Вобщем то оптимизация означает, что нечто происходит, и оно неплохо, что происходит, но его можно улучшить. Например, в психической жизни — ты зависишь от какого-то человека, но оптимизировав психическую жизнь, чувствуешь освобождение, или было мало денег, стало много, то есть улучшение осуществляется в той же логике, в которой находится то, чему оно себя противопоставляет. Можно было бы сказать — не было любви, теперь есть., но на самом деле нет — любовь, это не различие с тем, что было прежде, а это, пользуясь термином Жака Деррида, различание. Это прерывание логики прошлого, и пришествие чего-то, что не предполагалось, это ответ на запрос, которого не было. Возможность События открывает, что жизнь — это не только цепочки причин, в ней возможно прерывание их неумолимых сил, вторжение инакового, Быть открытым Событию, это жить человеческой жизнью — быть не только в том, что обуславливает, но в том, что сверх-обуславливает, дает смысл и преобразует. Собственно, Аронсон атакует терапевтический поворот и порожденный им культ самооптимизации именно с этих позиций. Она пишет, что связанные с любовью страдания, слабость, растворение в другом человеке, а так же меланхолия, страсть — это важнейшие элементы человеческой экзистенции. И отказываясь от них, мы отказываемся от человечности.
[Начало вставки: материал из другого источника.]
Increased expression (1000):
CDPF1, ABCC5, ETS1, FOSL1, PPP1R13B, BZW2, SQOR, ABHD4, TERT, UBE2L6, NOTCH1, CIAO3, P4HTM, TIMP2, OXCT1, ALAS1, SHB, NFKBIE, MSRA, E2F2, HSPA1A, H2BC21, STAP2, IFNAR1, ST3GAL5,
SOX2, PPARG, PMAIP1, LCN2, HSPB1, EGR1, IL1B, TXNRD1, KIFBP, NFKBIA, MLLT11, LPAR2, EDN1, SLC27A3, JADE2, PLA2G4A, UBQLN2, PTK2B, CSK, STX1A, TRAPPC6A, TP53BP2, SMIM40, FRS2, PIK3CA,
RELB, LYN, HSPA6, PLA2G2F, BAD, ARHGEF2, FUT1, CXCR4, MAMLD1, SPATA7, TENT4A, EPN3, H2BC12, ADGRE5, FBXL12, PAF1, GADD45A, FAIM, KLHL21, SNX7, MCOLN1, FGFR2, INSIG1, CNPY3, BAG3,
ARL4C, STIMATE, NR3C1, JUN, RUSC2, CLEC5A, DNAJB1, ZFP36, SOX4, MMP1, CLDN14, SOCS2, DNMT3A, DGKB, CEBPD, GAN, GHR, ZNF589, CSGALNACT2, LARP6, TIPARP, DFFA, CHAC1, GRB10, CPSF4,
CTSD, CAB39L, SMNDC1, RAB11FIP2, SLC9A3, KIAA0513, MUC1, MMP2, PRKCQ, ZNF235, OCM2, IKZF1, KITLG, CSNK1E, BEST2, RAC2, CDK5R1, MYO5A, RPS6KA6, JHY, GJB5, ALOXE3, ROBO3, GRIK4, OR10H3,
NCF2, NVL, POU6F2, NPHP1, MOCS1, ANXA1, HAO2, POU4F3, RNF44, HDGFL3, RFX3, GDAP2, CYSLTR1, TBXA2R, PRMT8, LOC100652777, EID1, LCOR, GATA3, ZNF35, TFAP2A, TSC22D3, WDR55, MAPK8, ZNF180,
ZNF557, HPSE, IL4R, SPIN2A, AIRE, MEST, IL1RAPL1, ATP11B, CCL2, ICAM5, GJA9, TRPM6, ELMO3, CAMSAP2, TES, ZBTB3, TAF4B, GPER1, STYK1, PRRG2, RGS20, CGRRF1, FOXD3, GPR63, IL37,
TRIB1, ARL14, ATF3, KCND1, MAGIX, GFOD1, PTTG2, ANKS1B, REM1, CNGA1, PRKCE, GCNT4, RXFP3, ASMT, UST, RRS1, PARP6, PPARD, WDR25, CAMTA2, KLF7, OR2B6, TEX11, ZNF254, FGD6,
CRX, KDM6B, GPR50, SNX13, IER5, NR1H2, ANO1, ABHD6, BUB1B, AJAP1, TACR2, TRIM49B, EFNA2, CCL1, CACNA1C, ZNF225, CNTNAP3B, B3GALT4, LGALS13, PRSS22, MAGEA9B, ZNF222, FRMPD4, RBPJL, AIPL1,
CLK3, STXBP5L, YIF1B, HCN4, KDM5A, SLC28A3, EMX1, CD9, CYTH2, B3GALT5, CNTN5, MICALL1, PLP2, FOLR3, GUCA2B, GPRC5D, TREH, MICB, NME8, GRK1, PDE6H, TRIM13, CHRNB4, LOXL1, HTRA1,
WDR47, BBS7, MMAB, CASP10, NHERF4, POLD4, DDX10, IL11, CA7, PRRG3, MLNR, MC3R, TRIM62, ARMCX5-GPRASP2, EPHB2, ADAM30, MMP24OS, CACNG2, FAM246A, SPATA17, NABP1, TMEM156, STX4, MAPK4, IMPG2,
IL26, CENPQ, CDH9, TGFB2, NMBR, CRYBA4, DOT1L, FOXN1, DDIT4, RPS6KA2, EXOC6B, B3GNT3, B4GALNT1, CNGB3, C2CD2L, PRDM9, TREM2, MVP, IL17F, GABRA5, CDC42EP3, ABCG4, PTPN14, BIRC2, LRIT1,
TP73, FMNL1, GRB7, HCRTR1, CETN1, PPP4R4, TRAPPC14, OSGIN2, CHST4, CASR, FBXO28, IRAG2, SLC13A1, TCIRG1, UCP1, CALHM2, KRTAP2-3, LRAT, AXL, AANAT, RIPK1, SYNGAP1, VPS37B, ZNF423, KCNJ5,
ELF4, PRND, UPK2, GJB4, PDGFB, NPBWR2, H2AB2, RCVRN, HOXA3, MSR1, ABHD5, CHD6, FOXH1, GRAPL, CACNG3, RTL8A, SLC6A5, C5AR2, ST8SIA2, CRYGA, ABL1, GRIN2A, FBXL7, USH2A, C2CD2,
P2RY4, CIRSR, KCNE1, KRT37, TRPC6, RPL39L, RBMS2, TFF2, ULK1, NHERF2, AKAP5, ARHGEF9, PSORS1C1, SLC15A3, ZBTB39, CLDN7, CHRM2, ZNF362, ZNF155, CEP97, GPR173, ADAMTS20, GABRR1, HPCA, PTCRA,
BLZF1, HIVEP1, RPE65, LOC128125814, GPR162, SH2D3C, FGF8, TOMM34, PTPN21, PPP1R13L, GPATCH2L, CPNE7, KAT6A, NECAB2, ADORA3, BTNL2, CYP4F11, PELI1, SACK1E, FEZF2, SPSB1, F11R, TBX5, KLF8, TBC1D17,
DNAJB5, CTBP2, STK10, SLC36A1, OMP, ZNF227, MAGEC3, ZNF75D, TIGD6, TEX12, MCPH1, A4GNT, GBX2, TNFRSF13B, KNL1, SSTR4, NEUROG2, BRSK2, KCTD5, PTK2, SLC22A13, ZNF682, ULBP2, TLR3, ACOXL,
ANO10, PRDM10, CNOT4, NRBF2, SYT1, ITGA5, NTN1, IMPG1, ZBTB7C, FOXD1, EPHA3, CDC42EP1, COL4A1, EPHB1, SCRT1, MAPK12, NXPH3, SEMA7A, MAGEB3, GJA8, ANP32D, HS3ST2, ZNF141, GLRA3, MTNR1A,
HEYL, NRDE2, BACE2, SHC1, OR7A10, NKX2-8, BPY2B, TAS2R8, NOL3, SAXO6, PLCH2, ADRA1D, EVI2A, PSORS1C2, CALCR, TGM5, CHRNB3, USP53, FSHR, DOC2B, SERPINB2, FOS, HTR3B, CACNA1E, SLC5A12,
RAD21L1, ONECUT1, ST7L, PPP2R5E, RPGR, AQP8, ANGPT2, P2RX1, SH3BP5, WNT1, IFNA5, PRAF2, AIRIM, RCBTB2, MMRN2, MYCT1, ACOT9, MON1B, ATG12, GHSR, CCKAR, TRIM46, GPC5, PCDHB11, CCDC144A,
OVOL3, WNT6, CLPX, TERF2IP, NRXN1, ANGPTL2, CORT, MTM1, PWP2, ADIRF, REPS2, TAS2R3, CASS4, HROB, ZNF385D, TAS2R13, IFNA8, MC5R, ATXN3, HSD3B2, TCEANC2, DGKA, AVPR1A, PHF14, PTPRR,
LPAR1, ZNF613, MYH15, SSX1, OPN1MW3, GNAT1, FABP2, SH3TC2, TRNAU1AP, PPEF2, NKX6-1, H2BC17, ZNF442, PLAU, STS, GABRA4, HOXA2, NOX3, ZNF34, TEX28, IL12A, DNAL4, SPINT1, RAG2, LRRTM2,
BPHL, PCDH11X, MMP10, CACNA1F, CAV1, CCDC68, THBS3, TACR3, SLC7A4, GHRH, ST8SIA3, SCN7A, OPN1SW, ZFR2, OVOL1, CABP5, CCDC121, GCC1, GNAT2, TBCC, ADAMTSL4, DLGAP1, PPP1R15A, CD1B, TESK1,
H3-4, GFPT1, SORCS3, ADAM20, S100A5, KLHL36, ZFYVE26, OR2W1, DNAJB2, TDRD3, ZNF3, TRIP11, CCDC57, PLCL1, FBXL18, OCLN, FOXE3, APOBR, ALX4, VCY1B, RASSF9, GSTT4, IL9, DNAJC6, ZBTB5,
ZNF440, SLC6A9, IL1A, WDR44, RRH, SIGLEC8, GSC2, SERPINB8, ADAM11, CNTN2, NR1I3, TET3, CELA2B, RAVER2, TBC1D15, TRHR, SLC25A30, PRKAG2, IL4, LILRB5, BCL10, GLRA1, SNX16, IVNS1ABP, ERCC5,
TTC22, CABP2, ADCYAP1R1, ADCY10, SLC9A2, CPTP, SLC30A4, OR2F2, BSN, PLD2, SPICE1, IL18R1, KCNH6, SLC38A12, PCDHGA1, OR2C1, NCR2, LAMC2, GABRG3, VSX1, MED17, KIF5A, BNC1, CSRNP2, MAP3K14,
OPRD1, LINS1, SHH, PDE12, SCN2A, ESR2, GAS6, ABCG1, CAPN9, MAPK7, AGBL3, TRIM49D2, OR3A1, WNT7B, IKZF4, BAALC, GTPBP10, LOC100996750, AADAC, FAAP20, CELA3B, NMNAT2, ZNF343, RIMBP2, IAPP,
KIR3DL1, FRK, RAB25, TRIM8, TRPV5, EPHB6, TMOD2, GPR176, OR1A2, RORB, MKNK1, CEP41, FGF5, DUSP21, OR11A1, SAMD4B, WRNIP1, ELL, NTNG2, PREX2, LFNG, LPCAT4, HSPA1B, APOL5, SMPD3,
TTLL7, MYO16, TM6SF1, EXD3, GNG13, PLEKHO2, ZNF81, EIF5A2, CHIT1, TREX2, PAX4, PLCE1, MMP27, BTG4, FSTL4, PHAF1, FGF12, IFNA16, CHRNE, SRD5A2, DNTTIP2, ZNF280D, SIRT1, H2BC3, CRYBB1,
PARP11, GPR87, KLF6, CFLAR, GPR15, GRIK3, AICDA, SHC3, PIGA, CHRFAM7A, GNRH1, ULBP1, CDK3, HOXA10, BFSP1, OR2B2, KCNV2, TBX1, SCAMP5, FEM1C, KCNQ4, ZNF674, NXPH4, CA4, SPSB3,
GALR1, AP3B2, CUBN, LRRK1, N4BP3, ZNF80, CYP2C19, RIC3, GNRHR, EMC10, ADRB2, HHLA2, ACVRL1, MAGEB1, MAP7D3, KIR2DL4, PLEKHH3, COLEC10, MYRF, MCHR1, ZNF33B, IFNW1, KCNMB3, PCDHGA5, ZNF549,
RGL4, CBR1, INPP5K, PITPNM3, ATXN3L, KIF26B, CAMKV, DRD3, DHRS9, SEC14L4, NEUROG3, ZNF215, NLRP2, KIF21B, NECTIN1, CSNK1G1, TICAM1, PCDHGA11, ARHGAP32, GCM2, TRPC7, KCNK1, KRTAP9-9, HOXC5, CDHR5,
TRIM11, CAMK1G, ALKBH1, BAMBI, ZBTB6, ZNF780B, RNF25, GMFG, IL22, CSF1, TEC, GOLT1B, THAP10, NRL, IRGC, GUCY2F, GUCY2D, KLK15, ZNF804A, IKZF2, KCNA10, RRAS, RHBDF1, ASIC1, EFNA5,
HOXB8, EN1, KCNE2, C5AR1, INVS, NRP1, SSTR1, PICK1, ERVMER34-1, ZNF639, OR5I1, ZNF154, PHEX, PDE6C, OR2J3, TAS2R16, P2RY1, CLDN11, PRTN3, TRPC4, HES2, HNF4G, GPR25, RUNDC3A, TEF,
CLCN4, APOBEC3F, KIF24, INHBB, DNAH2, GNAI1, GABRQ, PAK4, NR2E3, ENOX2, CCDC9, CADM3, BACE1, KCNG2, LBX1, PCDHB1, B3GALT1, GJD3, CHRM5, SLCO3A1, ADPRM, AIFM2, MCCC1, ARHGAP22, TMEM223,
CBARP, ALDOB, CDY1, CEP57, TNFRSF11A, PLPP6, RTCA, FRRS1L, KHDRBS2, DGKE, DNASE1L2, P2RX6, IRS4, OR10H2, GPATCH3, ENTPD2, TAF1A, BMP10, SNAI2, FAM135A, COL19A1, CCRL2, DNAI4, PURG, WRN,
CRHR2, ZNF132, EMSY, ZNF234, NOX5, ASIC3, SLFN12, BMP3, MGAM2, FSCN2, ZNF471, LGI2, PLK3, MROH9, LIN7A, ZBTB33, CYP4A11, IFNA6, GRIN2C, CLTB, CST8, ADAM21, PPY, KRT81, PRKN,
RAB40A, HERC6, NXF3, LUZP4, NGF, KCNB2, THBS4, PPFIA2, LINC02854, SOX21, RNF122, ELOA2, KCNH1, CDKL5, PADI4, ATP8B3, PRKG2, ZNHIT2, SLC24A4, PIAS1, RMC1, CSPP1, MACO1, FZD7, ZNF585B,
ZNF391, PLPPR2, POU1F1, UPK1B, LHX3, GNL2, FFAR3, PPARGC1B, ZNF45, ABCA12, DNAH6, GCG, HID1, GPR37L1, SYNPO, KRTAP1-3, CEACAM4, SLC34A1, ZNF395, GUCY1A2, DRD1, WNT5B, GAL3ST4, ART4, LMAN1L,
DMTF1, BICRA, GPR45, TSC22D1, PAQR5, KCNAB3, FOXL1, HSD17B14, PNLIPRP1, TRPC5, KCNJ1, BCAT2, VPS50, CMA1, PLA2R1, GIPC1, BCAR3, SNAI1, TRIM3, THSD4, HTR2A, CDC14A, EPS8L1, PAPOLB, GPR85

Подобную же критику осуществляет Олдос Хаксли в романе ''Дивный новый мир'' — там правда все подчинено не оптимизации, а целесообразности. В описываемом обществе эмоции понимаются как-то, что мешает человеку наслаждаться жизнью, поэтому любовь там исключена, вместо нее происходит обмен секс-партнерами и жевание легких наркотиков. Там нет эмоций, там есть удовольствия, которые отличаются друг от друга лишь степенью, а страданий нет вовсе. Главный герой — подозрительно задумчивый, меланхоличный, даже романтичный, он читал Шекспира, он со странным и тревожным дефектом во всем его образе, но на его фоне (и на фоне другого общества — Дикарей, которое живет человеческими эмоциями) это общество выглядит холодным, бездушным и жутким. При этом Главуправитель рассказывает главному герою, что в новом мире пожертвовали искусством, подлинной наукой, страстями ради того, чтобы создать стабильное и благополучное общество. Но главный герой не переходит на его сторону, делается посмешищем и кончает с собой. Вобщем-то Хаксли проиллюстрировал фразу рассказчика из Записок из подполья — '' Если вы скажете, что все можно рассчитать по табличке, и хаос, и мрак, и проклятие, так уж одна возможность предварительного расчета все остановит и рассудок возьмет свое, — так человек нарочно сумасшедшим на этот случай сделается, выдумает разные страдания и настоит-таки на своем! '' Можно продолжить — настоит на том, что любовь вопреки терапевтическому повороту, со всеми ее угрозами, это то, от чего нельзя отказаться. Потому-что это возможность, которая дается нам как людям, это часть человеческой природы. Но с той стороны могут сказать — а зачем сохранять это человеческое, когда оно приносит страдания? Тем более что от них можно избавиться — существуют алгоритмы и методы. На эту логику можно ответить так — если есть что-то, что в нашей природе, что не извлекаемо, и следами чего пропитана вся культура, то отрицая, мы это не вычеркиваем, мы просто не пользуемся этой возможностью, но неиспользование возможности. которая как бы всегда открыта. ведет в конечном итоге к сожалению. И в какой-то момент можно оказаться перед открытием, что ради пребывания внутри интенсивного смысла можно было бы пожертвовать спокойствием и жизнью без страданий.
Помимо потребности избежать страданий, имманентно свойственной человеку, у него еще есть потребность чувствовать, что жизнь прошла (или проходит) не зря, не менее имманентно свойственная, и эти две потребности входят в антогонизм, можно зафиксировать, что терапевтический поворот является победой первой.